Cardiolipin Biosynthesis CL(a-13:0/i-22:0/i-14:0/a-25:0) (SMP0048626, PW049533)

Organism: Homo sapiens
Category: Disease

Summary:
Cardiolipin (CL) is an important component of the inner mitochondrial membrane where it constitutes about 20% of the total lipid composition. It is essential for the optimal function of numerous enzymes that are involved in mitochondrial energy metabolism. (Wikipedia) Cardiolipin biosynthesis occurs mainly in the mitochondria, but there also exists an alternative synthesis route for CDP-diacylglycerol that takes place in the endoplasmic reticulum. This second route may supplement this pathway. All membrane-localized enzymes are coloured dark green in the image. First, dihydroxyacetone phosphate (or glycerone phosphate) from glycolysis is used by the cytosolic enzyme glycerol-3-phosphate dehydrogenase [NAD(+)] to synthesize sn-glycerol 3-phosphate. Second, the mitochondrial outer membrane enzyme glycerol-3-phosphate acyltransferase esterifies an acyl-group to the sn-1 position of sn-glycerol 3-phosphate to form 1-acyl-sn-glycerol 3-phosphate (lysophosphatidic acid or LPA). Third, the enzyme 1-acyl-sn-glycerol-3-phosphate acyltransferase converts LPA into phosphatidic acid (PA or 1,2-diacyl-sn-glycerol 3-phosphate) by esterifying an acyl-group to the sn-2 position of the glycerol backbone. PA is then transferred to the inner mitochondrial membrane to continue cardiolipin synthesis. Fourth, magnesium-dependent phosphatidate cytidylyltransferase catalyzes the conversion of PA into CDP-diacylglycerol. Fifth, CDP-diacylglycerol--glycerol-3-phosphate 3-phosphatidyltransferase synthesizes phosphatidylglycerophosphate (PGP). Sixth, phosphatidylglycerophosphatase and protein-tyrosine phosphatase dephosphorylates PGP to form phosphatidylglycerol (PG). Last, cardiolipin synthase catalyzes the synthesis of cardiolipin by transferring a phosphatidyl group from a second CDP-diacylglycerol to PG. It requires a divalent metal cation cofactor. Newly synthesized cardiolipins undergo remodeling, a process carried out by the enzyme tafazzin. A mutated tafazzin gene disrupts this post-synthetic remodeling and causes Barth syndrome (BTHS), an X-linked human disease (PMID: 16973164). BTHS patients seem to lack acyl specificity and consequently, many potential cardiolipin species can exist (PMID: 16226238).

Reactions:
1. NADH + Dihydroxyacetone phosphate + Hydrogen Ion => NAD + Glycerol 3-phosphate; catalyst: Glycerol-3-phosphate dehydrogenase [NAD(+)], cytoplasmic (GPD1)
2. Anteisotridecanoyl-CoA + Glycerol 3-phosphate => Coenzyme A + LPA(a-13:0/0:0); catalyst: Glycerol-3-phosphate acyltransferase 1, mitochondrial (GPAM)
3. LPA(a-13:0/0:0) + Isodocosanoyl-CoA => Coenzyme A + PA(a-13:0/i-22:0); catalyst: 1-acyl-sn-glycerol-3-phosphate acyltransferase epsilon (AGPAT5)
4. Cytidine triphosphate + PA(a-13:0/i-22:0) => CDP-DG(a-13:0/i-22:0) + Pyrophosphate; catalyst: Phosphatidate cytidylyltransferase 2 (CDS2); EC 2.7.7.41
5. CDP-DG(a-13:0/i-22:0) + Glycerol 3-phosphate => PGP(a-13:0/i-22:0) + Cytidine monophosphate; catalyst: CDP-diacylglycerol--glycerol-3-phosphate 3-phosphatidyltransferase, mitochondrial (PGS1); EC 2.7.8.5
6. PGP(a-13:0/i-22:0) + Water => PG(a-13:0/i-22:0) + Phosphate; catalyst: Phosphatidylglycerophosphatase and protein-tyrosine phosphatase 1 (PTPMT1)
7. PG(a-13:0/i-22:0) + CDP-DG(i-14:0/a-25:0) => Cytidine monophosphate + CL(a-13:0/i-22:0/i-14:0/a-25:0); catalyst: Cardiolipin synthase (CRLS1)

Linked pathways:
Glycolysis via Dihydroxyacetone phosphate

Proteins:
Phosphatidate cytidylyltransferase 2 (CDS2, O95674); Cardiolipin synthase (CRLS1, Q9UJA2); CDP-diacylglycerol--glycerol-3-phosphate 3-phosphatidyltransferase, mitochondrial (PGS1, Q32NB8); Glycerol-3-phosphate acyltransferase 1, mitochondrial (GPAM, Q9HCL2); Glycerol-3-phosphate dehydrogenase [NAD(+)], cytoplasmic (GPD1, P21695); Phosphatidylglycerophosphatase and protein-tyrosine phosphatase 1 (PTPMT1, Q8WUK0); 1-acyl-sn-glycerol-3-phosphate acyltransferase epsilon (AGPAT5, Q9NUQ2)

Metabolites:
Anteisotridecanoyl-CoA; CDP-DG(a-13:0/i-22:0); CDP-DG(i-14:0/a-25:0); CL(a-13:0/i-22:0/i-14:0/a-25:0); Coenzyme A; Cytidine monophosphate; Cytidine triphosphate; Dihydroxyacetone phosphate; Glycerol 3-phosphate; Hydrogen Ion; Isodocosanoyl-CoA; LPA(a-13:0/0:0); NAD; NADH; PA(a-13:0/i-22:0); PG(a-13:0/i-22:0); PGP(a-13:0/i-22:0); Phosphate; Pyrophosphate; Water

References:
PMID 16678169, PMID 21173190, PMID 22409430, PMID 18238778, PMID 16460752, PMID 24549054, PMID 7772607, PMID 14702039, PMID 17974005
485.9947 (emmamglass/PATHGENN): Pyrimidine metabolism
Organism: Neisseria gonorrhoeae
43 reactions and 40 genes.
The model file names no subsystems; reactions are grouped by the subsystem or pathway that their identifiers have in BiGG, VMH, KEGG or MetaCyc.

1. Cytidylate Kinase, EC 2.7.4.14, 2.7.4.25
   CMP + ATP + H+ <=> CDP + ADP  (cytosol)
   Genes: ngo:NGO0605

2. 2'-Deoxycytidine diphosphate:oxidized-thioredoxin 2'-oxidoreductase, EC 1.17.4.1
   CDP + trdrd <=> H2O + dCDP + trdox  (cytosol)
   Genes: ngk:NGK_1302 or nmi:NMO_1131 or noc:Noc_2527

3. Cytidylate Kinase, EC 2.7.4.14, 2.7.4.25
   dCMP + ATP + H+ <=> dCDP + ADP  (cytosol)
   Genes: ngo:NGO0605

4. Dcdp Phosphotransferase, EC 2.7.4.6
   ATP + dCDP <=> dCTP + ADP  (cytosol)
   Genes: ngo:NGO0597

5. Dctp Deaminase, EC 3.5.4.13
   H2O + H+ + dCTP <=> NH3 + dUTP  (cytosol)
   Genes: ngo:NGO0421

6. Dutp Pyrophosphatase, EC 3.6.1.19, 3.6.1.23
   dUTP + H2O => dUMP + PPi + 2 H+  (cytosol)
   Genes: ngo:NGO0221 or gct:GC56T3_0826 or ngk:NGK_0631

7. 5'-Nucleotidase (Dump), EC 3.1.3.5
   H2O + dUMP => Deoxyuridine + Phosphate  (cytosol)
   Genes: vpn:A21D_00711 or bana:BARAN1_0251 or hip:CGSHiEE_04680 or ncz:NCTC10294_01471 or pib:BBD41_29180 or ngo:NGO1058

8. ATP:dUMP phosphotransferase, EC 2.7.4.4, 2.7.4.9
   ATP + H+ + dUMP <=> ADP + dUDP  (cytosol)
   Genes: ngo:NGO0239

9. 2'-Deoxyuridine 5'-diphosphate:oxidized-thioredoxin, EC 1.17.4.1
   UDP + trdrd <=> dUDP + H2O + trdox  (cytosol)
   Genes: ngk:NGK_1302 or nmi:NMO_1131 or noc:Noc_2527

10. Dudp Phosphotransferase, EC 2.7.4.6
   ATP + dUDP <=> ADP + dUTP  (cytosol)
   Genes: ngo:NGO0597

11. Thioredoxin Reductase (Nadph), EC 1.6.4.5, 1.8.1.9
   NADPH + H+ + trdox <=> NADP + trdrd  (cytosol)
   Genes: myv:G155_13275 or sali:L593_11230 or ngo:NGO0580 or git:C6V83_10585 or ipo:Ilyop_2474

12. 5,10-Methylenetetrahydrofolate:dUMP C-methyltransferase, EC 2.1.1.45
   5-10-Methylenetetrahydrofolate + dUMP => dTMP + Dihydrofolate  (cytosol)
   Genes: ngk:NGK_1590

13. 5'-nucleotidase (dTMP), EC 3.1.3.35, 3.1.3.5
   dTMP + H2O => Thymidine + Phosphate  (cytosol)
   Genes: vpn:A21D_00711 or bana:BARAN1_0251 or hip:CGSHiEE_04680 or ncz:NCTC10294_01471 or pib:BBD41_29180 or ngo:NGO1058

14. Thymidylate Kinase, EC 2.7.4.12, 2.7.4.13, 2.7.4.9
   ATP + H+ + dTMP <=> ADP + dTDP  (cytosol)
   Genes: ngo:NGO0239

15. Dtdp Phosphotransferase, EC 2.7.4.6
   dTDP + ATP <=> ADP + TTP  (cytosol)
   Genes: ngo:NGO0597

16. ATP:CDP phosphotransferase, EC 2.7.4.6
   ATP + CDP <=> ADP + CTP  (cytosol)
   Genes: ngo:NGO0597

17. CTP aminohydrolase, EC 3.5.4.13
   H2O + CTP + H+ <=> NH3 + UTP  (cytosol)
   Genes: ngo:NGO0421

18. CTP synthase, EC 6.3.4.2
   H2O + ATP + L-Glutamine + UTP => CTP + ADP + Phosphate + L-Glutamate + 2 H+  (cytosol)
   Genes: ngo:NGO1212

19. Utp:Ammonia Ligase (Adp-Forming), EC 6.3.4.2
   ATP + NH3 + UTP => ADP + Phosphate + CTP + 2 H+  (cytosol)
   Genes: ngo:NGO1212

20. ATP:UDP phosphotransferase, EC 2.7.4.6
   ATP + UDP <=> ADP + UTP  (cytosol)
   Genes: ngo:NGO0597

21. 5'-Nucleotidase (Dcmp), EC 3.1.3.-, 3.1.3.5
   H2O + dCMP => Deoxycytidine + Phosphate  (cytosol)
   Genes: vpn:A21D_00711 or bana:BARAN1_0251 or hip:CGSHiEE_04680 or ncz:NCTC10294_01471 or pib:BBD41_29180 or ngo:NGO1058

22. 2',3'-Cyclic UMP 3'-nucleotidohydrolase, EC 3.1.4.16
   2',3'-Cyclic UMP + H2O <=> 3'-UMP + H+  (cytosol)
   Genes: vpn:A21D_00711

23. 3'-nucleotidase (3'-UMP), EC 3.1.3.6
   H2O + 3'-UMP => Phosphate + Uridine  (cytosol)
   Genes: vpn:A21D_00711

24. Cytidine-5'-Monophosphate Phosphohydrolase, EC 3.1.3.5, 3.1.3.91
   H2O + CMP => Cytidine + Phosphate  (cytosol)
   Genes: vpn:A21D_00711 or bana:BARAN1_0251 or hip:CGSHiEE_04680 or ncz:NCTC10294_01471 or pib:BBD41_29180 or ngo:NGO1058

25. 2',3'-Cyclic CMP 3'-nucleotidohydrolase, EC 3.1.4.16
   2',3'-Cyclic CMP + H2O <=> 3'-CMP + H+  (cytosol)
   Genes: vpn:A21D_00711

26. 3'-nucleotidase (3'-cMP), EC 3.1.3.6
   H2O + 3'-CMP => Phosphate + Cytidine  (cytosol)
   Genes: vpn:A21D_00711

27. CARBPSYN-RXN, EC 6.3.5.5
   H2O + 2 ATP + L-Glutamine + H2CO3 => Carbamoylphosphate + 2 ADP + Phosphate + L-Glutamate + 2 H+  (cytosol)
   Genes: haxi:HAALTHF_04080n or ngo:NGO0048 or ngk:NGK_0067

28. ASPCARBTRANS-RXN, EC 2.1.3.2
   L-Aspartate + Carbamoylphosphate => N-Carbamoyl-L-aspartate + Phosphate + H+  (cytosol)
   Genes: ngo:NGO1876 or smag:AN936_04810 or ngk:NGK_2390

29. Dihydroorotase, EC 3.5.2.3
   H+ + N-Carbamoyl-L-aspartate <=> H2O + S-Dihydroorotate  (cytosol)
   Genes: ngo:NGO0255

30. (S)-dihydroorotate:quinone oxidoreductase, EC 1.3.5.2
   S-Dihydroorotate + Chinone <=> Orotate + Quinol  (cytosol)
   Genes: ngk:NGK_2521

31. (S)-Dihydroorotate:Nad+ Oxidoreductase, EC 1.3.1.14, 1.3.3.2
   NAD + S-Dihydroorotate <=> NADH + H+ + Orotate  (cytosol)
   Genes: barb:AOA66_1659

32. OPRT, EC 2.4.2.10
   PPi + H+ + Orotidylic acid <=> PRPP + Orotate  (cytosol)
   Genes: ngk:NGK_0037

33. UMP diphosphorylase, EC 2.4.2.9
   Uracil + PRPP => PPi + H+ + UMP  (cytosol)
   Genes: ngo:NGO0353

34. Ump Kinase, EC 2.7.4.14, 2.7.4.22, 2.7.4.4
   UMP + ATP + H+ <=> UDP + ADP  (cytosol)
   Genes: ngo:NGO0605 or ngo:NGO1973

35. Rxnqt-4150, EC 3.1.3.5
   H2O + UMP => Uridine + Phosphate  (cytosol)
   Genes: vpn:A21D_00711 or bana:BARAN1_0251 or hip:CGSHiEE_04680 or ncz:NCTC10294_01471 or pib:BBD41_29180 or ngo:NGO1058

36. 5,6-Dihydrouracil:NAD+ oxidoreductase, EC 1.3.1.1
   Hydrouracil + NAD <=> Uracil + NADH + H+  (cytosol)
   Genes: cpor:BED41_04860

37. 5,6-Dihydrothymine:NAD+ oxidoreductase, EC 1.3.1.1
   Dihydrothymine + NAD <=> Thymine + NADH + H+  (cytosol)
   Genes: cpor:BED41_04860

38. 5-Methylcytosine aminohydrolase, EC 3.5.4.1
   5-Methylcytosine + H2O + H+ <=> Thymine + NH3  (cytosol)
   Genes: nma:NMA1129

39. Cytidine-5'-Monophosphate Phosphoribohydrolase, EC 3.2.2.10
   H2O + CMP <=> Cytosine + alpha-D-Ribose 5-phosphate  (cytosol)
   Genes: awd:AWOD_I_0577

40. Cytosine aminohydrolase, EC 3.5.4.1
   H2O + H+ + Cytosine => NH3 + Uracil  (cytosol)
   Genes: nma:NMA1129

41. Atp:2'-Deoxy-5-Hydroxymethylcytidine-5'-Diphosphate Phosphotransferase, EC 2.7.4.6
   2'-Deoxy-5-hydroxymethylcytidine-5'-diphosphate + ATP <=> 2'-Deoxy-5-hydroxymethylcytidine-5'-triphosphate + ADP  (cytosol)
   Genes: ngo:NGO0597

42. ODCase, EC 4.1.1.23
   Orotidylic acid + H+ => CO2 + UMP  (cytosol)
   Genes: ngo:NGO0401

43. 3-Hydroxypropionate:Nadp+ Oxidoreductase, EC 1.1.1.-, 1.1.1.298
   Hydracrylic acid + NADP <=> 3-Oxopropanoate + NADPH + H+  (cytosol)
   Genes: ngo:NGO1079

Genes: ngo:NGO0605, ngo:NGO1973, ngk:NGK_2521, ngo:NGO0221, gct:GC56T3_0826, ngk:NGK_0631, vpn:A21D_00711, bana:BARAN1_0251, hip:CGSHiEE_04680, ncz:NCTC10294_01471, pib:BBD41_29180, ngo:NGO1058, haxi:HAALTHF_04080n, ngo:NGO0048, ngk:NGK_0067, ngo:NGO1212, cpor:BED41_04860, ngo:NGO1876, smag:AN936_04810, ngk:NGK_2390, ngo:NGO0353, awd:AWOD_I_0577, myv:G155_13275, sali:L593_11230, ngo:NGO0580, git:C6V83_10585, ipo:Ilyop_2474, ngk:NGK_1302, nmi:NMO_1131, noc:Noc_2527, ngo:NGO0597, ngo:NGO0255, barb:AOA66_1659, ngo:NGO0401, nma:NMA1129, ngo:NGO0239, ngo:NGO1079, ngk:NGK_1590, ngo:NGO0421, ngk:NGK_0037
──────────────────────────────
Begin with the line that has "CDP + trdrd" in the listing above and end after the line that has "5. Dctp Deaminase, EC 3.5.4.13"; output those lines exactly.

**Exercise result:**
   CDP + trdrd <=> H2O + dCDP + trdox  (cytosol)
   Genes: ngk:NGK_1302 or nmi:NMO_1131 or noc:Noc_2527

3. Cytidylate Kinase, EC 2.7.4.14, 2.7.4.25
   dCMP + ATP + H+ <=> dCDP + ADP  (cytosol)
   Genes: ngo:NGO0605

4. Dcdp Phosphotransferase, EC 2.7.4.6
   ATP + dCDP <=> dCTP + ADP  (cytosol)
   Genes: ngo:NGO0597

5. Dctp Deaminase, EC 3.5.4.13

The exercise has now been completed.